▶ [What to produce]:
Taking the line with "- ATP + CO2" as the start, reproduce every line until the records end, exactly and with nothing added.

-------- The data --------

One subsystem of Nostoc-punctiforme (paromita98/RECONSTRUCTION-OF-GENOME-SCALE-METABOLIC-MODEL), a genome-scale metabolic model of Nostoc punctiforme: 52 reactions and 16 genes.

- Phosphate + Acetyl-CoA ⇌ CoA + Acetylphosphate in the cytosol. acetyl-CoA:phosphate acetyltransferase (EC 2.3.1.8), no gene assigned. KEGG R00230; MetaNetX MNXR103319.
- D-Glucose + ATP → H+ + ADP + D-glucose-6-phosphate in the cytosol. ATP:D-glucose 6-phosphotransferase (EC 2.7.1.1, 2.7.1.2), no gene assigned. KEGG R00299; MetaNetX MNXR100612.
- D-glucose-6-phosphate ⇌ D-fructose-6-phosphate in the cytosol. D-glucose-6-phosphate aldose-ketose-isomerase (EC 5.3.1.9), encoded by NC_010628_1_4940007_4941527. KEGG R00771; MetaNetX MNXR106678.
- beta-D-Glucose 6-phosphate ⇌ D-fructose-6-phosphate in the cytosol. beta-D-Glucose 6-phosphate ketol-isomerase (EC 5.3.1.9), encoded by NC_010628_1_4940007_4941527.
- NADP + D-glucose-6-phosphate ⇌ H+ + NADPH + 6-phospho-D-glucono-1-5-lactone in the cytosol. D-glucose-6-phosphate:NADP+ 1-oxidoreductase (EC 1.1.1.49), encoded by NC_010628_1_3679492_3680823 or NC_010628_1_4109505_4110836 or NC_010628_1_5058247_5059713. KEGG R00835; MetaNetX MNXR99907.
- H2O + 6-phospho-D-glucono-1-5-lactone → H+ + 6-Phospho-D-gluconate in the cytosol. 6-Phospho-D-glucono-1,5-lactone lactonohydrolase (EC 3.1.1.31), no gene assigned. KEGG R02035; MetaNetX MNXR102539.
- NADP + beta-D-Glucose 6-phosphate ⇌ H+ + NADPH + 6-phospho-D-glucono-1-5-lactone in the cytosol. beta-D-Glucose-6-phosphate:NADP+ 1-oxoreductase (EC 1.1.1.49), encoded by NC_010628_1_3679492_3680823 or NC_010628_1_4109505_4110836 or NC_010628_1_5058247_5059713. KEGG R02736; MetaNetX MNXR99903.
- NADP + 6-O-phosphonato-alpha-D-glucopyranose ⇌ H+ + NADPH + 6-phospho-D-glucono-1-5-lactone in the cytosol. D-glucose-6-phosphate:NADP+ 1-oxidoreductase (EC 1.1.1.49), encoded by NC_010628_1_3679492_3680823 or NC_010628_1_4109505_4110836 or NC_010628_1_5058247_5059713.
- D-glucose-6-phosphate ⇌ beta-D-Glucose 6-phosphate in the cytosol. alpha-D-Glucose 6-phosphate ketol-isomerase (EC 5.3.1.9), encoded by NC_010628_1_4940007_4941527.
- 2-Phospho-D-glycerate ⇌ H2O + Phosphoenolpyruvate in the cytosol. 2-phospho-D-glycerate hydro-lyase (phosphoenolpyruvate-forming) (EC 4.2.1.11), encoded by NC_010628_1_4408911_4407643. KEGG R00658; MetaNetX MNXR97932.
- H+ + ADP + Phosphoenolpyruvate → Pyruvate + ATP in the cytosol. ATP:pyruvate 2-O-phosphotransferase (EC 2.7.1.40), encoded by NC_010628_1_48087_46675 or NC_010628_1_5362188_5363921. KEGG R00200; MetaNetX MNXR103371.
- NAD + L-Lactate ⇌ H+ + Pyruvate + NADH in the cytosol. (S)-Lactate:NAD+ oxidoreductase (EC 1.1.1.27), no gene assigned. KEGG R00703; MetaNetX MNXR101040.
- NAD + D-Lactate ⇌ H+ + Pyruvate + NADH in the cytosol. (R)-Lactate:NAD+ oxidoreductase (EC 1.1.1.28), encoded by NC_010628_1_3142341_3143324. KEGG R00704; MetaNetX MNXR101037.
- H+ + Phosphoenolpyruvate + GDP → Pyruvate + GTP in the cytosol. GTP:pyruvate 2-O-phosphotransferase (EC 2.7.1.40), encoded by NC_010628_1_48087_46675 or NC_010628_1_5362188_5363921. KEGG R00430; MetaNetX MNXR100460.
- H+ + Phosphoenolpyruvate + CDP → Pyruvate + CTP in the cytosol. CTP:pyruvate 2-O-phosphotransferase (EC 2.7.1.40), encoded by NC_010628_1_48087_46675 or NC_010628_1_5362188_5363921. KEGG R00572; MetaNetX MNXR103373.
- H+ + UDP + Phosphoenolpyruvate → Pyruvate + UTP in the cytosol. UTP:pyruvate 2-O-phosphotransferase (EC 2.7.1.40), encoded by NC_010628_1_48087_46675 or NC_010628_1_5362188_5363921. KEGG R00659; MetaNetX MNXR103372.
- H+ + Phosphoenolpyruvate + IDP → Pyruvate + ITP in the cytosol. ITP:pyruvate 2-O-phosphotransferase (EC 2.7.1.40), encoded by NC_010628_1_48087_46675 or NC_010628_1_5362188_5363921. KEGG R00724; MetaNetX MNXR103374.
- H+ + Phosphoenolpyruvate + dADP → Pyruvate + dATP in the cytosol. dATP:pyruvate 2-O-phosphotransferase (EC 2.7.1.40), encoded by NC_010628_1_48087_46675 or NC_010628_1_5362188_5363921. KEGG R01138; MetaNetX MNXR97145.
- H+ + Phosphoenolpyruvate + dGDP → Pyruvate + dGTP in the cytosol. dGTP:pyruvate 2-O-phosphotransferase (EC 2.7.1.40), encoded by NC_010628_1_48087_46675 or NC_010628_1_5362188_5363921. KEGG R01858; MetaNetX MNXR95613.
- H+ + Phosphoenolpyruvate + NDP → Pyruvate + NTP in the cytosol. NTP:pyruvate O2-phosphotransferase (EC 2.7.1.40), encoded by NC_010628_1_48087_46675 or NC_010628_1_5362188_5363921. KEGG R02320; MetaNetX MNXR107441.
- NAD + Ethanol ⇌ H+ + NADH + Acetaldehyde in the cytosol. Ethanol:NAD+ oxidoreductase (EC 1.1.1.1), encoded by NC_010628_1_7714506_7713340. KEGG R00754; MetaNetX MNXR95725.
- ATP + D-Fructose → H+ + ADP + D-fructose-6-phosphate in the cytosol. ATP:D-fructose 6-phosphotransferase (EC 2.7.1.4), no gene assigned. KEGG R00760; MetaNetX MNXR106668.
- NAD + Glycerol ⇌ H+ + NADH + D-Glyceraldehyde in the cytosol. Glycerol:NAD+ oxidoreductase (EC 1.1.1.1), encoded by NC_010628_1_2990710_2989949 or NC_010628_1_7714506_7713340. KEGG R01036; MetaNetX MNXR95709.
- H2O + DPG → Phosphate + 2 H+ + 3-Phosphoglycerate in the cytosol. 2,3-bisphospho-D-glycerate 2-phosphohydrolase (EC 5.4.2.11, 3.1.3.13), no gene assigned.
- 3-Phosphoglycerate + ATP ⇌ ADP + 1,3-Bisphospho-D-glycerate in the cytosol. ATP:3-phospho-D-glycerate 1-phosphotransferase (EC 2.7.2.3), encoded by NC_010628_1_7333375_7334535. KEGG R01512; MetaNetX MNXR102538.
- Phosphate + NAD + Glyceraldehyde3-phosphate ⇌ H+ + NADH + 1,3-Bisphospho-D-glycerate in the cytosol. D-Glyceraldehyde-3-phosphate:NAD+ oxidoreductase(phosphorylating) (EC 1.2.1.12), encoded by NC_010628_1_49424_48399 or NC_010628_1_544613_543624. KEGG R01061; MetaNetX MNXR100040.
- 2-Phospho-D-glycerate ⇌ 3-Phosphoglycerate in the cytosol. 2-Phospho-D-glycerate 2,3-phosphomutase (EC 5.4.2.12), encoded by NC_010628_1_5442279_5440747. KEGG R01518; MetaNetX MNXR102547.
- D-Ribulose5-phosphate ⇌ D-Xylulose5-phosphate in the cytosol. D-Ribulose-5-phosphate 3-epimerase (EC 5.1.3.1), encoded by NC_010628_1_1895564_1896250. KEGG R01529; MetaNetX MNXR104083.
- Phosphate + D-Xylulose5-phosphate → H2O + Acetylphosphate + Glyceraldehyde3-phosphate in the cytosol. D-Xylulose 5-phosphate D-glyceraldehyde-3-phosphate-lyase (adding phosphate; acetyl-phosphate-forming) (EC 4.1.2.9), encoded by NC_010628_1_2389885_2392209. KEGG R01621; MetaNetX MNXR107093.
- ATP + beta-D-Glucose → H+ + ADP + beta-D-Glucose 6-phosphate in the cytosol. ATP:beta-D-glucose 6-phosphotransferase (EC 2.7.1.1, 2.7.1.2), no gene assigned. KEGG R01600; MetaNetX MNXR107081.
- NAD + Retinol ⇌ H+ + NADH + Retinal in the cytosol. Retinol:NAD+ oxidoreductase (EC 1.1.1.1), encoded by NC_010628_1_7714506_7713340. KEGG R02124; MetaNetX MNXR103439.
- H+ + NADH + Propanal ⇌ NAD + Optal in the cytosol. Propane-1,3-diol:NAD+ 1-oxidoreductase (EC 1.1.1.1), encoded by NC_010628_1_7714506_7713340. KEGG R02377; MetaNetX MNXR95727.
- NAD + 2-phenylethanol ⇌ H+ + NADH + alpha-Tolualdehyde in the cytosol. Phenylethylalcohol:NAD+ oxidoreductase (EC 1.1.1.1), encoded by NC_010628_1_7714506_7713340. KEGG R02611; MetaNetX MNXR95722.
- NAD + 3-Mercaptolactate ⇌ H+ + NADH + Mercaptopyruvate in the cytosol. 3-Mercaptolactate:NAD+ oxidoreductase (EC 1.1.1.27), no gene assigned. KEGG R03104; MetaNetX MNXR107949.
- 3-Phospho-D-erythronate ⇌ H2O + Phosphoenol-4-deoxy-3-tetrulosonate in the cytosol. 3-Phospho-D-erythronate hydro-lyase (EC 4.2.1.11), encoded by NC_010628_1_4408911_4407643. KEGG R04206; MetaNetX MNXR108733.
- NAD + Tyrosol ⇌ H+ + NADH + 4-Hydroxyphenylacetaldehyde in the cytosol. 4-Hydroxyphenylethanol:NAD+ oxidoreductase (EC 1.1.1.1), encoded by NC_010628_1_7714506_7713340. KEGG R04304; MetaNetX MNXR108795.
- NAD + 5beta-Cholestane-3alpha,7alpha,26-triol ⇌ H+ + NADH + 3alpha,7alpha-Dihydroxy-5beta-cholestan-26-al in the cytosol. rxn03282 (EC 1.1.1.1), encoded by NC_010628_1_7714506_7713340. KEGG R04805; MetaNetX MNXR109129.
- NAD + 3,4-Dihydroxyphenylethyleneglycol ⇌ H+ + NADH + 3,4-Dihydroxymandelaldehyde in the cytosol. 3,4-Dihydroxyphenylethyleneglycol:NAD+ oxidoreductase (EC 1.1.1.1), encoded by NC_010628_1_7714506_7713340. KEGG R04880; MetaNetX MNXR94833.
- NAD + Isoamyl alcohol ⇌ H+ + NADH + 3-Methylbutanal in the cytosol. 3-Methylbutanol:NAD(P) oxidoreductase (EC 1.1.1.1), encoded by NC_010628_1_7714506_7713340. MetaNetX MNXR95720.
- NAD + 1-Naphthalenemethanol ⇌ H+ + NADH + 1-Naphthaldehyde in the cytosol. 1-hydroxymethylnaphthalene:NAD+ oxidoreductase (EC 1.1.1.1), encoded by NC_010628_1_7714506_7713340. KEGG R06917; MetaNetX MNXR110642.
- NAD + (2-Naphthyl)methanol ⇌ H+ + NADH + 2-Naphthaldehyde in the cytosol. (2-naphthyl)methanol:NAD+ oxidoreductase (EC 1.1.1.1), encoded by NC_010628_1_7714506_7713340. KEGG R06927; MetaNetX MNXR110652.
- H+ + NADH + Chloral hydrate → H2O + NAD + Trichloroethanol in the cytosol. Trichloroethanol:NAD+ oxidoreductase (EC 1.1.1.1), encoded by NC_010628_1_7714506_7713340. KEGG R07105; MetaNetX MNXR110813.
- H+ + NADH + Aldophosphamide ⇌ NAD + Alcophosphamide in the cytosol. alcophosphamide:NAD+ oxidoreductase (EC 1.1.1.1), encoded by NC_010628_1_7714506_7713340. KEGG R08281; MetaNetX MNXR111836.
- NAD + 2-Phenyl-1,3-propanediol monocarbamate ⇌ H+ + NADH + 3-Carbamoyl-2-phenylpropionaldehyde in the cytosol. 2-phenyl-1,3-propanediol monocarbamate:NAD+ oxidoreductase (EC 1.1.1.1), encoded by NC_010628_1_7714506_7713340. KEGG R08306; MetaNetX MNXR111858.
- NAD + 4-Hydroxy-5-phenyltetrahydro-1,3-oxazin-2-one ⇌ H+ + NADH + 5-Phenyl-1,3-oxazinane-2,4-dione in the cytosol. 4-hydroxy-5-phenyltetrahydro-1,3-oxazin-2-one:NAD+ oxidoreductase (EC 1.1.1.1), encoded by NC_010628_1_7714506_7713340. KEGG R08310; MetaNetX MNXR111862.
- NAD + trans-3-Chloro-2-propene-1-ol ⇌ H+ + NADH + 3-Chloroallyl aldehyde in the cytosol. trans-3-Chloro-2-propene-1-ol:NAD+ oxidoreductase (EC 1.1.1.1), encoded by NC_010628_1_7714506_7713340. KEGG R05233; MetaNetX MNXR109409.
- NAD + cis-3-Chloro-2-propene-1-ol ⇌ H+ + NADH + cis-3-Chloroallyl aldehyde in the cytosol. cis-3-Chloro-2-propene-1-ol:NAD+ oxidoreductase (EC 1.1.1.1), encoded by NC_010628_1_7714506_7713340. KEGG R05234; MetaNetX MNXR109410.
- ATP + D-Fructose → H+ + ADP + 6-O-phosphonato-beta-D-fructofuranose in the cytosol. ATP:D-fructose 6-phosphotransferase (EC 2.7.1.4), no gene assigned.
- 6-O-phosphonato-alpha-D-glucopyranose ⇌ 6-O-phosphonato-beta-D-fructofuranose in the cytosol. alpha-D-Glucose 6-phosphate ketol-isomerase (EC 5.3.1.9), encoded by NC_010628_1_4940007_4941527.
- ATP + ALPHA-D-GLUCOSE → H+ + ADP + 6-O-phosphonato-alpha-D-glucopyranose in the cytosol. ATP:alpha-D-glucose 6-phosphotransferase (EC 2.7.1.1, 2.7.1.2), no gene assigned.
- ATP + FRUCTOSE → H+ + ADP + 6-O-phosphonato-beta-D-fructofuranose in the cytosol. ATP:D-fructose 6-phosphotransferase (EC 2.7.1.4), no gene assigned.
- L-ribulose-5-phosphate ⇌ L-Xylulose 5-phosphate in the cytosol. Ribulose Phosphate 3 Epimerase (EC 5.1.3.1), encoded by NC_010628_1_1895564_1896250.

Subsystem: heterolactic fermentation
Biotin metabolism in Pseudomonas fluorescens
Subsystem of Pseudomonas_fluorescens_SBW25_SEED_model (auz107/DS_Lab), a genome-scale metabolic model of Pseudomonas fluorescens. It holds 3 reactions and 3 genes.
The model file names no subsystems; reactions are grouped by the subsystem or pathway that their identifiers have in BiGG, VMH, KEGG or MetaCyc.

- H+ + Pimeloyl-CoA + L-Alanine -> CO2 + 8-Amino-7-oxononanoate + CoA in the cytosol_0. 6-Carboxyhexanoyl-CoA:L-alanine C-carboxyhexanoyltransferase (EC 2.3.1.47), encoded by kb|g.392.peg.5834.
- S-Adenosyl-L-methionine + 8-Amino-7-oxononanoate <-> S-Adenosyl-4-methylthio-2-oxobutanoate + 7-8-Diaminononanoate in the cytosol_0. S-Adenosyl-L-methionine:8-amino-7-oxononanoate aminotransferase (EC 2.6.1.62), encoded by kb|g.392.peg.5728.
- ATP + CO2 + 7-8-Diaminononanoate -> Dethiobiotin + 3 H+ + Phosphate + ADP in the cytosol_0. 7,8-Diaminononanoate:carbon-dioxide cyclo-ligase (EC 6.3.3.3), encoded by kb|g.392.peg.5803.

Genes: kb|g.392.peg.5834, kb|g.392.peg.5803, kb|g.392.peg.5728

--------

▶ [Reply to the task]:
- ATP + CO2 + 7-8-Diaminononanoate -> Dethiobiotin + 3 H+ + Phosphate + ADP in the cytosol_0. 7,8-Diaminononanoate:carbon-dioxide cyclo-ligase (EC 6.3.3.3), encoded by kb|g.392.peg.5803.

Genes: kb|g.392.peg.5834, kb|g.392.peg.5803, kb|g.392.peg.5728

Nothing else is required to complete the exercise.